[Start of Attachment]

Tetrahydrofolate interconversion in Segatella hominis

Class: One-carbon metabolism. Proteins placed by automatic annotation (unreviewed entries).

Member: glycine hydroxymethyltransferase (EC 2.1.2.1). Genes: glyA (EXN75_02180, A0A4Y8VV97)
  (6R)-5,10-methylene-5,6,7,8-tetrahydrofolate + glycine + H2O = (6S)-5,6,7,8-tetrahydrofolate + L-serine [RHEA:15481]
Member: methylenetetrahydrofolate reductase (NADH) (EC 1.5.1.54); methylenetetrahydrofolate reductase [NAD(P)H] (EC 1.5.1.20). Genes: EXN75_04885 (A0A4Y8VS65)
  (6S)-5-methyl-5,6,7,8-tetrahydrofolate + NAD(+) = (6R)-5,10-methylene-5,6,7,8-tetrahydrofolate + NADH + H(+) [RHEA:19821]
Member: formate--tetrahydrofolate ligase (EC 6.3.4.3). Genes: fhs (EXN75_00200, A0A4Y8VV89)
  (6S)-5,6,7,8-tetrahydrofolate + formate + ATP = (6R)-10-formyltetrahydrofolate + ADP + phosphate [RHEA:20221]
Member: methenyltetrahydrofolate cyclohydrolase (EC 3.5.4.9); methylenetetrahydrofolate dehydrogenase (NADP(+)) (EC 1.5.1.5). Genes: folD (EXN75_10915, A0A4Y8VD63)
  (6R)-5,10-methenyltetrahydrofolate + H2O = (6R)-10-formyltetrahydrofolate + H(+) [RHEA:23700]
  (6R)-5,10-methylene-5,6,7,8-tetrahydrofolate + NADP(+) = (6R)-5,10-methenyltetrahydrofolate + NADPH [RHEA:22812]
Tetrahydrofolate interconversion in Corynebacterium flavescens

Class: One-carbon metabolism. Proteins placed by automatic annotation (unreviewed entries).

Member: glycine hydroxymethyltransferase (EC 2.1.2.1). Genes: glyA (CFLV_04605, A0A1L7CL46)
  (6R)-5,10-methylene-5,6,7,8-tetrahydrofolate + glycine + H2O = (6S)-5,6,7,8-tetrahydrofolate + L-serine [RHEA:15481]
Member: methylenetetrahydrofolate reductase (NADH) (EC 1.5.1.54); methylenetetrahydrofolate reductase [NAD(P)H] (EC 1.5.1.20). Genes: CFLV_00165 (A0A1L7CIV0)
  (6S)-5-methyl-5,6,7,8-tetrahydrofolate + NAD(+) = (6R)-5,10-methylene-5,6,7,8-tetrahydrofolate + NADH + H(+) [RHEA:19821]
Member: formate--tetrahydrofolate ligase (EC 6.3.4.3). Genes: fhs (CFLV_06375, A0A1L7CM06)
  (6S)-5,6,7,8-tetrahydrofolate + formate + ATP = (6R)-10-formyltetrahydrofolate + ADP + phosphate [RHEA:20221]
Member: methylenetetrahydrofolate dehydrogenase (NADP(+)) (EC 1.5.1.5); methenyltetrahydrofolate cyclohydrolase (EC 3.5.4.9). Genes: folD (CFLV_02700, A0A1L7CK16)
  (6R)-5,10-methylene-5,6,7,8-tetrahydrofolate + NADP(+) = (6R)-5,10-methenyltetrahydrofolate + NADPH [RHEA:22812]
  (6R)-5,10-methenyltetrahydrofolate + H2O = (6R)-10-formyltetrahydrofolate + H(+) [RHEA:23700]
Tetrahydrofolate interconversion in Acinetobacter ursingii ANC 3649

Class: One-carbon metabolism. Proteins placed by automatic annotation (unreviewed entries).

Member: glycine hydroxymethyltransferase (EC 2.1.2.1). Genes: glyA (F942_01880, N9DF59)
  (6R)-5,10-methylene-5,6,7,8-tetrahydrofolate + glycine + H2O = (6S)-5,6,7,8-tetrahydrofolate + L-serine [RHEA:15481]
Member: methylenetetrahydrofolate reductase (NADH) (EC 1.5.1.54); methylenetetrahydrofolate reductase [NAD(P)H] (EC 1.5.1.20). Genes: F942_02593 (N9DE26)
  (6S)-5-methyl-5,6,7,8-tetrahydrofolate + NAD(+) = (6R)-5,10-methylene-5,6,7,8-tetrahydrofolate + NADH + H(+) [RHEA:19821]
Member: methylenetetrahydrofolate dehydrogenase (NADP(+)) (EC 1.5.1.5); methenyltetrahydrofolate cyclohydrolase (EC 3.5.4.9). Genes: folD (F942_03604, N9D5D6)
  (6R)-5,10-methylene-5,6,7,8-tetrahydrofolate + NADP(+) = (6R)-5,10-methenyltetrahydrofolate + NADPH [RHEA:22812]
  (6R)-5,10-methenyltetrahydrofolate + H2O = (6R)-10-formyltetrahydrofolate + H(+) [RHEA:23700]
Member: methenyltetrahydrofolate cyclohydrolase (EC 3.5.4.9); methylenetetrahydrofolate dehydrogenase (NADP(+)) (EC 1.5.1.5). Genes: folD (F942_01689, N9C1D3)
  (6R)-5,10-methenyltetrahydrofolate + H2O = (6R)-10-formyltetrahydrofolate + H(+) [RHEA:23700]
  (6R)-5,10-methylene-5,6,7,8-tetrahydrofolate + NADP(+) = (6R)-5,10-methenyltetrahydrofolate + NADPH [RHEA:22812]
Organism: Lupinus albus
Source: MapMan bin assignment (PLAZA 5.0)

Genes assigned to this bin (3):
- Lalb_Chr14g0365581
- Lalb_Chr22g0357801
- Lalb_Chr24g0400521

MapMan bin: Multi-process regulation > UPR (Unfolded Protein Response) signalling > S1P/S2P-bZIP17/28 pathway > transcription factor (bZIP17/28)
Identifier: 27.11.2.3
Parent terms: is a Multi-process regulation > UPR (Unfolded Protein Response) signalling > S1P/S2P-bZIP17/28 pathway
Organism: Punica granatum
Source: MapMan bin assignment (PLAZA 5.0)

Genes assigned to this bin (1):
- PGR042G0079

MapMan bin: Amino acid metabolism > degradation > branched-chain amino acid > leucine > methylcrotonoyl-CoA carboxylase heterodimer > subunit beta
Identifier: 4.2.7.5.1.2
Parent terms: is a Amino acid metabolism > degradation > branched-chain amino acid > leucine > methylcrotonoyl-CoA carboxylase heterodimer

[End of Attachment]

» **PROBLEM**
Ending with the line containing "Genes: CFLV_00165 (A0A1L7CIV0)", please print exactly the lines of the material above from its first line onward, and nothing else.

» **EXERCISE OUTPUT**
Tetrahydrofolate interconversion in Segatella hominis

Class: One-carbon metabolism. Proteins placed by automatic annotation (unreviewed entries).

Member: glycine hydroxymethyltransferase (EC 2.1.2.1). Genes: glyA (EXN75_02180, A0A4Y8VV97)
  (6R)-5,10-methylene-5,6,7,8-tetrahydrofolate + glycine + H2O = (6S)-5,6,7,8-tetrahydrofolate + L-serine [RHEA:15481]
Member: methylenetetrahydrofolate reductase (NADH) (EC 1.5.1.54); methylenetetrahydrofolate reductase [NAD(P)H] (EC 1.5.1.20). Genes: EXN75_04885 (A0A4Y8VS65)
  (6S)-5-methyl-5,6,7,8-tetrahydrofolate + NAD(+) = (6R)-5,10-methylene-5,6,7,8-tetrahydrofolate + NADH + H(+) [RHEA:19821]
Member: formate--tetrahydrofolate ligase (EC 6.3.4.3). Genes: fhs (EXN75_00200, A0A4Y8VV89)
  (6S)-5,6,7,8-tetrahydrofolate + formate + ATP = (6R)-10-formyltetrahydrofolate + ADP + phosphate [RHEA:20221]
Member: methenyltetrahydrofolate cyclohydrolase (EC 3.5.4.9); methylenetetrahydrofolate dehydrogenase (NADP(+)) (EC 1.5.1.5). Genes: folD (EXN75_10915, A0A4Y8VD63)
  (6R)-5,10-methenyltetrahydrofolate + H2O = (6R)-10-formyltetrahydrofolate + H(+) [RHEA:23700]
  (6R)-5,10-methylene-5,6,7,8-tetrahydrofolate + NADP(+) = (6R)-5,10-methenyltetrahydrofolate + NADPH [RHEA:22812]
Tetrahydrofolate interconversion in Corynebacterium flavescens

Class: One-carbon metabolism. Proteins placed by automatic annotation (unreviewed entries).

Member: glycine hydroxymethyltransferase (EC 2.1.2.1). Genes: glyA (CFLV_04605, A0A1L7CL46)
  (6R)-5,10-methylene-5,6,7,8-tetrahydrofolate + glycine + H2O = (6S)-5,6,7,8-tetrahydrofolate + L-serine [RHEA:15481]
Member: methylenetetrahydrofolate reductase (NADH) (EC 1.5.1.54); methylenetetrahydrofolate reductase [NAD(P)H] (EC 1.5.1.20). Genes: CFLV_00165 (A0A1L7CIV0)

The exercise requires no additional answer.